{Reference Type}: Journal Article {Title}: Outcomes of continuous renal replacement therapy versus peritoneal dialysis as a renal replacement therapy modality in patients undergoing Venoarterial extracorporeal membrane oxygenation. {Author}: Thanapongsatorn P;Wanichwecharungruang N;Srisawat N; {Journal}: J Crit Care {Volume}: 84 {Issue}: 0 {Year}: 2024 Aug 7 {Factor}: 4.298 {DOI}: 10.1016/j.jcrc.2024.154895 {Abstract}: BACKGROUND: The optimal modality for renal replacement therapy (RRT) in patients venoarterial extracorporeal membrane oxygenation (VA-ECMO) remains unclear. This study aimed to compare outcomes between continuous renal replacement therapy (CRRT) and peritoneal dialysis (PD) in VA-ECMO patients.

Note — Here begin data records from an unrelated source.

[Denitrification, nitrate => nitrogen (module M00529, complete in this genome)]
1. Nitrate <=> Nitrite. Nitrite + Acceptor + H2O <=> Nitrate + Reduced acceptor (R00798, EC 1.7.99.-). Catalysed by nitrate reductase / nitrite oxidoreductase, alpha subunit: PverR02_18465; nitrate reductase / nitrite oxidoreductase, beta subunit: PverR02_18460; nitrate reductase gamma subunit: PverR02_18450.
2. Nitrite <=> Nitric oxide. Nitric oxide + H2O + Ferricytochrome c <=> Nitrite + Ferrocytochrome c + H+ (R00783, EC 1.7.2.1). Catalysed by nitrite reductase (NO-forming) / hydroxylamine reductase: PverR02_18610. Alternatively: Nitric oxide + H2O + Oxidized azurin <=> Nitrite + Reduced azurin + H+ (R00785, EC 1.7.2.1). Catalysed by nitrite reductase (NO-forming) / hydroxylamine reductase: PverR02_18610.
3. Nitric oxide <=> Nitrous oxide. 2 Nitric oxide + 2 Ferrocytochrome c + 2 H+ <=> Nitrous oxide + 2 Ferricytochrome c + H2O (R00294, EC 1.7.2.5). Catalysed by nitric oxide reductase subunit C: PverR02_18560; nitric oxide reductase subunit B: PverR02_18555.
4. Nitrous oxide <=> Nitrogen. Nitrogen + 2 Ferricytochrome c + H2O <=> Nitrous oxide + 2 Ferrocytochrome c + 2 H+ (R02804, EC 1.7.2.4). Catalysed by nitrous-oxide reductase: PverR02_18520.

[Galactonate degradation, De Ley-Doudoroff pathway, galactonate => glycerate-3P (module M00552, complete in this genome)]
1. D-Galactonate <=> 2-Dehydro-3-deoxy-D-galactonate. D-Galactonate <=> 2-Dehydro-3-deoxy-D-galactonate + H2O (R03033, EC 4.2.1.6). Catalysed by galactonate dehydratase: PverR02_00195.
2. 2-Dehydro-3-deoxy-D-galactonate <=> 2-Dehydro-3-deoxy-6-phospho-D-galactonate. ATP + 2-Dehydro-3-deoxy-D-galactonate <=> ADP + 2-Dehydro-3-deoxy-6-phospho-D-galactonate (R03387, EC 2.7.1.58). Catalysed by 2-dehydro-3-deoxygalactonokinase: PverR02_00185.
3. 2-Dehydro-3-deoxy-6-phospho-D-galactonate <=> D-Glyceraldehyde 3-phosphate. 2-Dehydro-3-deoxy-6-phospho-D-galactonate <=> Pyruvate + D-Glyceraldehyde 3-phosphate (R01064, EC 4.1.2.21). Catalysed by 2-dehydro-3-deoxyphosphogalactonate aldolase: PverR02_00190.
4. D-Glyceraldehyde 3-phosphate <=> 3-Phospho-D-glyceroyl phosphate. Reaction R01061 (PverR02_07980, PverR02_25165), as in step 5 of module M00003.
5. 3-Phospho-D-glyceroyl phosphate <=> 3-Phospho-D-glycerate. Reaction R01512 (PverR02_29255), as in step 4 of module M00003.

[Arginine succinyltransferase pathway, arginine => glutamate (module M00879, complete in this genome)]
1. L-Arginine <=> N2-Succinyl-L-arginine. Succinyl-CoA + L-Arginine <=> CoA + N2-Succinyl-L-arginine (R00832, EC 2.3.1.109). Catalysed by arginine N-succinyltransferase: PverR02_24220, PverR02_24225.
2. N2-Succinyl-L-arginine <=> N2-Succinyl-L-ornithine. N2-Succinyl-L-arginine + 2 H2O <=> N2-Succinyl-L-ornithine + CO2 + 2 Ammonia (R04189, EC 3.5.3.23). Catalysed by succinylarginine dihydrolase: PverR02_24210.
3. N2-Succinyl-L-ornithine <=> N-Succinyl-L-glutamate 5-semialdehyde. N2-Succinyl-L-ornithine + 2-Oxoglutarate <=> N-Succinyl-L-glutamate 5-semialdehyde + L-Glutamate (R04217, EC 2.6.1.81). Catalysed by succinylornithine aminotransferase: PverR02_24230.
4. N-Succinyl-L-glutamate 5-semialdehyde <=> N-Succinyl-L-glutamate. N-Succinyl-L-glutamate 5-semialdehyde + NAD+ + H2O <=> N-Succinyl-L-glutamate + NADH + H+ (R05049, EC 1.2.1.71). Catalysed by succinylglutamic semialdehyde dehydrogenase: PverR02_24215.
5. N-Succinyl-L-glutamate <=> L-Glutamate. N-Succinyl-L-glutamate + H2O <=> L-Glutamate + Succinate (R00411, EC 3.5.1.96). Catalysed by succinylglutamate desuccinylase: PverR02_24200.

[Molybdenum cofactor biosynthesis, GTP => molybdenum cofactor (module M00880, complete in this genome)]
1. GTP <=> (8S)-3',8-Cyclo-7,8-dihydroguanosine 5'-triphosphate. GTP + S-Adenosyl-L-methionine + Reduced acceptor <=> (8S)-3',8-Cyclo-7,8-dihydroguanosine 5'-triphosphate + 5'-Deoxyadenosine + L-Methionine + Acceptor (R09394, EC 4.1.99.22). Catalysed by GTP 3',8-cyclase: PverR02_01010, PverR02_18440, PverR02_23850.
2. (8S)-3',8-Cyclo-7,8-dihydroguanosine 5'-triphosphate <=> Precursor Z. (8S)-3',8-Cyclo-7,8-dihydroguanosine 5'-triphosphate + H2O <=> Precursor Z + Diphosphate (R11372, EC 4.6.1.17). Catalysed by cyclic pyranopterin monophosphate synthase: PverR02_05250.
3. Precursor Z <=> Molybdopterin. Precursor Z + 2 Thiocarboxy-[sulfur-carrier protein] <=> Molybdopterin + 2 Sulfur-carrier protein (R09395, EC 2.8.1.12). Catalysed by molybdopterin synthase catalytic subunit: PverR02_05260.
4. Molybdopterin <=> Adenylated molybdopterin. ATP + Molybdopterin <=> Diphosphate + Adenylated molybdopterin (R09726, EC 2.7.7.75). Catalysed by molybdopterin adenylyltransferase: PverR02_09050, PverR02_18135.
5. Adenylated molybdopterin <=> Molybdoenzyme molybdenum cofactor. Adenylated molybdopterin + Molybdate <=> Molybdoenzyme molybdenum cofactor + AMP + H2O (R09735, EC 2.10.1.1). Catalysed by molybdopterin molybdotransferase: PverR02_09055, PverR02_18130.

[Methionine degradation (module M00035, complete in this genome)]
1. L-Methionine <=> S-Adenosyl-L-methionine. Orthophosphate + Diphosphate + S-Adenosyl-L-methionine <=> ATP + L-Methionine + H2O (R00177, EC 2.5.1.6). Catalysed by S-adenosylmethionine synthetase: PverR02_29275.
2. S-Adenosyl-L-methionine <=> S-Adenosyl-L-homocysteine. S-Adenosyl-L-methionine + DNA cytosine <=> S-Adenosyl-L-homocysteine + 5-Methylcytosine in DNA (R04858, EC 2.1.1.37). Catalysed by DNA (cytosine-5)-methyltransferase 1: PverR02_05440, PverR02_21265.
3. S-Adenosyl-L-homocysteine <=> L-Homocysteine. S-Adenosyl-L-homocysteine + H2O <=> Adenosine + L-Homocysteine (R00192, EC 3.13.2.1). Catalysed by adenosylhomocysteinase: PverR02_29325.
4. L-Serine + L-Homocysteine <=> L-Cystathionine. L-Serine + L-Homocysteine <=> L-Cystathionine + H2O (R01290, EC 4.2.1.22). Catalysed by cystathionine beta-synthase: PverR02_17035.

[Adenine ribonucleotide biosynthesis, IMP => ADP,ATP (module M00049, complete in this genome)]
1. IMP <=> N6-(1,2-Dicarboxyethyl)-AMP. GTP + IMP + L-Aspartate <=> GDP + Orthophosphate + N6-(1,2-Dicarboxyethyl)-AMP (R01135, EC 6.3.4.4). Catalysed by adenylosuccinate synthase: PverR02_02655.
2. N6-(1,2-Dicarboxyethyl)-AMP <=> AMP. N6-(1,2-Dicarboxyethyl)-AMP <=> Fumarate + AMP (R01083, EC 4.3.2.2). Catalysed by adenylosuccinate lyase: PverR02_19405.
3. AMP <=> ADP. ATP + AMP <=> 2 ADP (R00127, EC 2.7.4.3). Catalysed by adenylate kinase: PverR02_06415.
4. ADP <=> ATP. ATP + NDP <=> ADP + Nucleoside triphosphate (R00331, EC 2.7.4.6). Catalysed by nucleoside-diphosphate kinase: PverR02_25630.

[CMP-KDO biosynthesis, ribulose-5P => CMP-KDO (module M00063, complete in this genome)]
1. D-Ribulose 5-phosphate <=> D-Arabinose 5-phosphate. D-Arabinose 5-phosphate <=> D-Ribulose 5-phosphate (R01530, EC 5.3.1.13). Catalysed by arabinose-5-phosphate isomerase: PverR02_04750.
2. D-Arabinose 5-phosphate <=> 3-Deoxy-D-manno-octulosonate 8-phosphate. 3-Deoxy-D-manno-octulosonate 8-phosphate + Orthophosphate <=> Phosphoenolpyruvate + D-Arabinose 5-phosphate + H2O (R03254, EC 2.5.1.55). Catalysed by 2-dehydro-3-deoxyphosphooctonate aldolase (KDO 8-P synthase): PverR02_06675.
3. 3-Deoxy-D-manno-octulosonate 8-phosphate <=> 3-Deoxy-D-manno-octulosonate. 3-Deoxy-D-manno-octulosonate 8-phosphate + H2O <=> 3-Deoxy-D-manno-octulosonate + Orthophosphate (R03350, EC 3.1.3.45). Catalysed by 3-deoxy-D-manno-octulosonate 8-phosphate phosphatase (KDO 8-P phosphatase): PverR02_04745.
4. 3-Deoxy-D-manno-octulosonate <=> CMP-3-deoxy-D-manno-octulosonate. CTP + 3-Deoxy-D-manno-octulosonate <=> Diphosphate + CMP-3-deoxy-D-manno-octulosonate (R03351, EC 2.7.7.38). Catalysed by 3-deoxy-manno-octulosonate cytidylyltransferase (CMP-KDO synthetase): PverR02_19175.

[Entner-Doudoroff pathway, glucose-6P => glyceraldehyde-3P + pyruvate (module M00008, complete in this genome)]
1. beta-D-Glucose 6-phosphate <=> D-Glucono-1,5-lactone 6-phosphate. Reaction R02736 (PverR02_13575, PverR02_24570), as in step 1 of module M00004.
2. D-Glucono-1,5-lactone 6-phosphate <=> 6-Phospho-D-gluconate. Reaction R02035 (PverR02_24565, PverR02_17400), as in step 2 of module M00004.
3. 6-Phospho-D-gluconate <=> 2-Dehydro-3-deoxy-6-phospho-D-gluconate. 6-Phospho-D-gluconate <=> 2-Dehydro-3-deoxy-6-phospho-D-gluconate + H2O (R02036, EC 4.2.1.12). Catalysed by phosphogluconate dehydratase: PverR02_25160.
4. 2-Dehydro-3-deoxy-6-phospho-D-gluconate <=> D-Glyceraldehyde 3-phosphate + Pyruvate (R05605, EC 4.1.2.14). Catalysed by 2-dehydro-3-deoxyphosphogluconate aldolase / (4S)-4-hydroxy-2-oxoglutarate aldolase: PverR02_24560.

[Assimilatory sulfate reduction, sulfate => H2S (module M00176, complete in this genome)]
1. Sulfate <=> Adenylyl sulfate. ATP + Sulfate <=> Diphosphate + Adenylyl sulfate (R00529, EC 2.7.7.4). Catalysed by bifunctional enzyme CysN/CysC: PverR02_04055; sulfate adenylyltransferase subunit 2: PverR02_04050.
2. Adenylyl sulfate <=> 3'-Phosphoadenylyl sulfate. ATP + Adenylyl sulfate <=> ADP + 3'-Phosphoadenylyl sulfate (R00509, EC 2.7.1.25). Catalysed by adenylylsulfate kinase: PverR02_00785; bifunctional enzyme CysN/CysC: PverR02_04055.
3. 3'-Phosphoadenylyl sulfate <=> Sulfite. Thioredoxin + 3'-Phosphoadenylyl sulfate <=> Thioredoxin disulfide + Sulfite + Adenosine 3',5'-bisphosphate (R02021, EC 1.8.4.8). Catalysed by phosphoadenosine phosphosulfate reductase: PverR02_23590.
4. Sulfite <=> Hydrogen sulfide. Hydrogen sulfide + 3 NADP+ + 3 H2O <=> Sulfite + 3 NADPH + 3 H+ (R00858, EC 1.8.1.2). Catalysed by sulfite reductase (NADPH) flavoprotein alpha-component: PverR02_04340, PverR02_17065, PverR02_20010; sulfite reductase (NADPH) hemoprotein beta-component: PverR02_16130, PverR02_18005.

[Glycine cleavage system (module M00621, complete in this genome)]
1. Glycine + Lipoylprotein <=> [Protein]-S8-aminomethyldihydrolipoyllysine + CO2 (R03425, EC 1.4.4.2). Catalysed by glycine cleavage system P protein (glycine dehydrogenase): PverR02_24810.
2. [Protein]-S8-aminomethyldihydrolipoyllysine + Tetrahydrofolate <=> Dihydrolipoylprotein + 5,10-Methylenetetrahydrofolate + Ammonia (R04125, EC 2.1.2.10). Catalysed by glycine cleavage system T protein (aminomethyltransferase): PverR02_12510, PverR02_12525, gcvT (PverR02_24820), PverR02_30070.
3. Dihydrolipoylprotein <=> Lipoylprotein. Dihydrolipoylprotein + NAD+ <=> Lipoylprotein + NADH + H+ (R03815, EC 1.8.1.4). Catalysed by dihydrolipoyl dehydrogenase: PverR02_09295, PverR02_14470, PverR02_20280, PverR02_27145.
4. From the substrate of step 2: Glycine + Tetrahydrofolate <=> Ammonia + 5,10-Methylenetetrahydrofolate. Glycine + Tetrahydrofolate + NAD+ <=> 5,10-Methylenetetrahydrofolate + Ammonia + CO2 + NADH + H+ (R01221, EC 1.4.1.27). Catalysed by glycine cleavage system P protein (glycine dehydrogenase): PverR02_24810; dihydrolipoyl dehydrogenase: PverR02_09295, PverR02_14470, PverR02_20280, PverR02_27145; glycine cleavage system T protein (aminomethyltransferase): PverR02_12510, PverR02_12525, gcvT, PverR02_30070; glycine cleavage system H protein: PverR02_24805, PverR02_30065.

METHODS: This single-center retrospective study included VA-ECMO patients who developed AKI and subsequently required CRRT or PD. Data on patient demographics, comorbidities, clinical characteristics, RRT modality, and outcomes were collected. The primary outcome was in-hospital mortality, with secondary outcomes including length of stays, RRT durations, and complications associated with RRT.
RESULTS: A total of 43 patients were included (72.1% male, mean age 58.2 ± 15.7 years). Of these, 21 received CRRT and 22 received PD during ECMO therapy. In-hospital mortality rates did not significantly differ between CRRT and PD groups (80.9% vs 90.9%, p = 0.35). However, PD was associated with a higher incidence of catheter-related complications, including malposition (31.8% vs 4.7%, p = 0.046), infection (22.7% vs 4.7%, p = 0.19), and bleeding (18.2% vs 9.5%, p = 0.66), respectively.
CONCLUSIONS: Among patients receiving VA-ECMO-supported RRT, our study revealed comparable in-hospital mortality rates between CRRT and PD, although PD was associated with a higher incidence of catheter-related complications.